If you can’t find white corn meal, yellow will do.  Some use white flour, but it merely thickens the sauce and makes it gluey, rather than adding the delightful texture and flavor of corn meal.
Turkey in Escabeche I:  Simple Form
In most of the Spanish world, escabeche—from Arabic, and originally Persian, sikbaj, food cooked in vinegar—is something one does with vegetables and sea food.  In Yucatan, it is first and foremost a poultry dish.
Marinate a turkey or chicken in a recado of cloves, cumin seed, cinnamon, black pepper, allspice, oregano, and garlic, mixed with a little vinegar (variants:  water, lime juice, bitter orange juice).
Boil with salt and a chile or bell pepper.
Serve with sliced onions (as in recipe following).
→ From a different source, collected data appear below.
# endometrial cancer

Organism: Xenopus tropicalis
Source: Alliance of Genome Resources disease annotations
Evidence codes: IEA electronic annotation

A uterine cancer that is located in tissues lining the uterus.

Associated genes (73):
- cdc25c (cell division cycle 25C): implicated via orthology, IEA based on CDC25C (Hsa)
- alb (albumin): marker via orthology, IEA based on AFP (Hsa)
- mlh3 (mutL homolog 3): implicated via orthology, IEA based on MLH3 (Hsa)
- LOC100496615 (sialic acid-binding lectin): marker via orthology, IEA based on ANG (Hsa)
- apc (adenomatous polyposis coli): implicated via orthology, IEA based on APC (Hsa)
- ghrh (growth hormone releasing hormone): marker via orthology, IEA based on GHRH (Hsa)
- mcph1 (microcephalin 1): implicated via orthology, IEA based on MCPH1 (Hsa)
- mmp7 (matrix metallopeptidase 7): marker via orthology, IEA based on MMP7 (Hsa)
- mcm4 (minichromosome maintenance complex component 4): implicated via orthology, IEA based on MCM4 (Sce)
- bag1 (BAG cochaperone 1): marker via orthology, IEA based on BAG1 (Hsa)
- notch1 (notch 1 receptor): marker via orthology, IEA based on NOTCH1 (Hsa)
- rnf43 (ring finger protein 43): implicated via orthology, IEA based on RNF43 (Hsa)
- runx1 (RUNX family transcription factor 1): marker via orthology, IEA based on RUNX1 (Hsa)
- tp53 (tumor protein p53): implicated via orthology, IEA based on Trp53 (Mmu)
- LOC116406461 (UDP-glucuronosyltransferase 1-1-like): implicated via orthology, IEA based on UGT1A1 (Hsa)
- ar (androgen receptor): implicated via orthology, IEA based on AR (Hsa)
- mre11 (MRE11 homolog, double strand break repair nuclease): implicated via orthology, IEA based on MRE11 (Hsa)
- atm (ATM serine/threonine kinase): implicated via orthology, IEA based on ATM (Hsa)
- tff3 (trefoil factor 3, gene 1): marker via orthology, IEA based on TFF1 (Hsa)
- tnfrsf1a (TNF receptor superfamily member 1A): marker via orthology, IEA based on TNFRSF1A (Hsa)
- cdh3 (cadherin 3): implicated via orthology, IEA based on CDH1 (Hsa)
- msh3 (mutS homolog 3): implicated via orthology, IEA based on MSH3 (Hsa)
- atr (ATR serine/threonine kinase): implicated via orthology, IEA based on MEC1 (Sce)
- pik3r1 (phosphoinositide-3-kinase regulatory subunit 1): implicated via orthology, IEA based on PIK3R1 (Hsa)
- LOC116408899 (collagenase 3-like): marker via orthology, IEA based on MMP7 (Hsa)
- cdc25b (cell division cycle 25B): marker via orthology, IEA based on CDC25B (Hsa)
- tymp (thymidine phosphorylase): marker via orthology, IEA based on TYMP (Hsa)
- rad21 (RAD21 cohesin complex component): implicated via orthology, IEA based on RAD21 (Hsa)
- pik3cb (phosphatidylinositol-4,5-bisphosphate 3-kinase catalytic subunit beta): marker via orthology, IEA based on PIK3CB (Hsa)
- comt (catechol-O-methyltransferase): implicated via orthology, IEA based on COMT (Hsa)
- cdh1 (cadherin 1, type 1): implicated via orthology, IEA based on CDH1 (Hsa)
- errfi1 (ERBB receptor feedback inhibitor 1): implicated via orthology, IEA based on Errfi1 (Mmu)
- jak1 (Janus kinase 1 (a protein tyrosine kinase)): implicated via orthology, IEA based on JAK1 (Hsa)
- jup (junction plakoglobin): marker via orthology, IEA based on JUP (Hsa)
- comt.2 (catechol-O-methyltransferase gene 2): implicated via orthology, IEA based on COMT (Hsa)
- smad7 (SMAD family member 7): marker via orthology, IEA based on SMAD7 (Hsa)
- akt2 (v-akt murine thymoma viral oncogene homolog 2): implicated via orthology, IEA based on AKT2 (Hsa)
- fgf1 (fibroblast growth factor 1): marker via orthology, IEA based on FGF1 (Hsa)
- cyp1a1 (cytochrome P450 family 1 subfamily A member 1): implicated via orthology, IEA based on CYP1A1 (Hsa), CYP1A2 (Hsa)
- bcl2l1 (BCL2 like 1): marker via orthology, IEA based on BCL2L1 (Hsa)
- LOC116408605 (interstitial collagenase-like): marker via orthology, IEA based on MMP7 (Hsa)
- timp4 (TIMP metallopeptidase inhibitor 4): marker via orthology, IEA based on TIMP4 (Hsa)
- fgf2 (fibroblast growth factor 2): marker via orthology, IEA based on FGF2 (Hsa)
- smad3 (SMAD family member 3): marker via orthology, IEA based on SMAD3 (Hsa)
- wt1 (WT1 transcription factor): marker via orthology, IEA based on WT1 (Hsa)
- htra2 (htra serine peptidase 2): marker via orthology, IEA based on HTRA2 (Hsa)
- pole (polymerase (DNA directed), epsilon, catalytic subunit): implicated via orthology, IEA based on POL2 (Sce); IEA based on POLE (Hsa)
- egf (epidermal growth factor): implicated via orthology, IEA based on EGF (Hsa)
- sult1e1 (sulfotransferase family 1E member 1): implicated via orthology, IEA based on SULT1E1 (Hsa)
- XB5802829 (amphinase-4-like): marker via orthology, IEA based on ANG (Hsa)
- pten (phosphatase and tensin homolog): implicated via orthology, IEA based on Pten (Mmu)
- notch4 (notch 4): marker via orthology, IEA based on NOTCH4 (Hsa)
- pold1 (polymerase (DNA directed), delta 1, catalytic subunit): implicated via orthology, IEA based on POL3 (Sce)
- cd9 (CD9 protein): marker via orthology, IEA based on CD9 (Hsa)
- lta (lymphotoxin alpha): implicated via orthology, IEA based on LTA (Hsa)
- smad2 (SMAD family member 2): marker via orthology, IEA based on SMAD2 (Hsa)
- apex1 (APEX nuclease (multifunctional DNA repair enzyme) 1): implicated via orthology, IEA based on APEX1 (Hsa)
- shbg (sex hormone binding globulin): implicated via orthology, IEA based on SHBG (Hsa)
- ugt1a1 (UDP glucuronosyltransferase 1 family, polypeptide A1): implicated via orthology, IEA based on UGT1A1 (Hsa)
- il10 (interleukin 10): marker via orthology, IEA based on IL10 (Hsa)
- brca2 (BRCA2, DNA repair associated): implicated via orthology, IEA based on BRCA2 (Hsa)
- spag9 (sperm associated antigen 9): marker via orthology, IEA based on SPAG9 (Hsa)
- LOC101731804 (collagenase 3-like): marker via orthology, IEA based on MMP7 (Hsa)
- sult1a1 (sulfotransferase family 1A member 1): implicated via orthology, IEA based on SULT1A1 (Hsa)
- msh6 (mutS homolog 6): implicated via orthology, IEA based on MSH6 (Hsa)
- cdkn2b (cyclin-dependent kinase inhibitor 2B): implicated via orthology, IEA based on Cdkn2b (Rno)
- bad (BCL2 associated agonist of cell death): implicated via orthology, IEA based on BAD (Hsa)
- cyp19a1 (cytochrome P450 family 19 subfamily A member 1): implicated via orthology, IEA based on CYP19A1 (Hsa)
- socs2 (suppressor of cytokine signaling 2): implicated via orthology, IEA based on SOCS2 (Hsa)
- cd59 (CD59 molecule (CD59 blood group)): marker via orthology, IEA based on CD59 (Hsa)
- stk11 (serine/threonine kinase 11): marker via orthology, IEA based on STK11 (Hsa) | implicated via orthology, IEA based on Stk11 (Mmu)
- LOC100135405 (uncharacterized LOC100135405): implicated via orthology, IEA based on COMT (Hsa)
- LOC116408897 (collagenase 3-like): marker via orthology, IEA based on MMP7 (Hsa)

Further genes annotated to more specific terms (91):
angpt1, arc3, areg, arid1a, atp7b, aurka, aurkb, axin2, bet1l, birc5, bmp4, braf, bsg, ca9, ccnb1, ccnb1.2, ccne1, cd82, cdh13, cdk2, cdkn1b, cga, chek2, ctnnb1, daxx,
dnmt1, ebag9, eftud2, egfr, erap1, erbb2, erbb3, erbb4, esr1, fgf7, fgfr2, foxo3, gpx3, grb2, gsk3b, hdac3, hras, inha, inhba, irf1, jun, kdr, kiss1, kit, kras,
lnpep, LOC100489735, LOC100491547, LOC100491706, LOC108644478, mapk1, mei1, mlh1, mmp1, mmp2, mmp9.2, msh2, ncoa1, ncor2, nkx2-1, nlrp12, nos3, pdcd10, pdgfra, pdgfrb, prkca, ptges, ptgs1, ptk2, rassf1,
rrm2.2, runx3, sf3b1, smad4, sparc, st14, tes, tgfbr3, timp1, timp2, tsg101, wif1, wnt2, wnt4, wnt5a, ywhaq

Identifier: DOID:1380
Synonyms: cancer of endometrium; cancer of the endometrium; endometrial Ca; endometrial cancers; endometrium cancer; endometrium cancers
Parent terms: is a endometriosis; is a uterine cancer; is a Endometrial Neoplasms
Child terms with annotated genes: endometrial carcinoma (92); gestational trophoblastic neoplasm (10); endometrial stromal tumor (1)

Turkey in Escabeche II:  Classic Escabeche Oriental
No one seems to have a conclusive account of what is “oriental” about this dish.  One theory is that the name comes from the fact that the dish is typical of Valladolid in the eastern part of Yucatan state.  However, a similar dish is called “oriental” in Spain, and it seems unlikely that influence from Valladolid (Yucatan) got that far, so I suspect “oriental” means “Moorish” or “Near Eastern” in this case.
1 turkey
1 tbsp cumin seeds
1 stick cinnamon
20 oregano leaves
8 cloves
1 tbsp. peppercorns
1 bottle vinegar
1/2 cup lard
8 xkatik chiles
2 lb. red onions
6 habaneros (!! Or fewer—or, if you can’t deal with even one habanero, one bell pepper)
4 roasted heads of garlic
The turkey can be cut up or whole.  For the pib, it should be whole.  Boil the turkey.
Grind up the spices and make a paste with the vinegar.  Rub into the turkey.  Put the turkey in large pot with the lard, garlic, and xkatik chiles (roasted).  Bury in pib, or roast in the oven.
Cut up the onions and habaneros.  Marinate in vinegar or lime juice, salt, cumin powder and toasted oregano leaves.  Add some of the turkey stock.  Serve as garnish.
Turkey Escabeche III
A variant, which I prefer, of the above.
3 lb. turkey parts, or 1 chicken
1/2 stick cinnamon
3 cloves
3 black peppercorns
4 cloves garlic
3 tsp. dried oregano
1 cube achiote paste
1 tbsp. lard
Juice of 6 limes
3 purple onions
Boil the turkey (or chicken) with a little dried oregano.
Grind the spices (including the rest of the oregano).  Add 1/2 of the achiote cube and mix with juice of 1 lime.  Score chicken and rub in this recado.
Slice the onions.  Let sit for a while, then pour boiling water over them.  Leave a few minutes, then drain and add juice of 5 limes and 1/2 tsp. salt.  Or make the full Marinated Onions recipe with them.
Roast the turkey in a hot oven for 15 minutes, till skin is crisping.  Or, if you have a pib, wrap it and cook it in the pib.
Add the rest of the achiote cube to the stock.  Add 3 xkatik chiles (seeded and roasted) and a head of roasted garlic.  Then add an onion, quartered.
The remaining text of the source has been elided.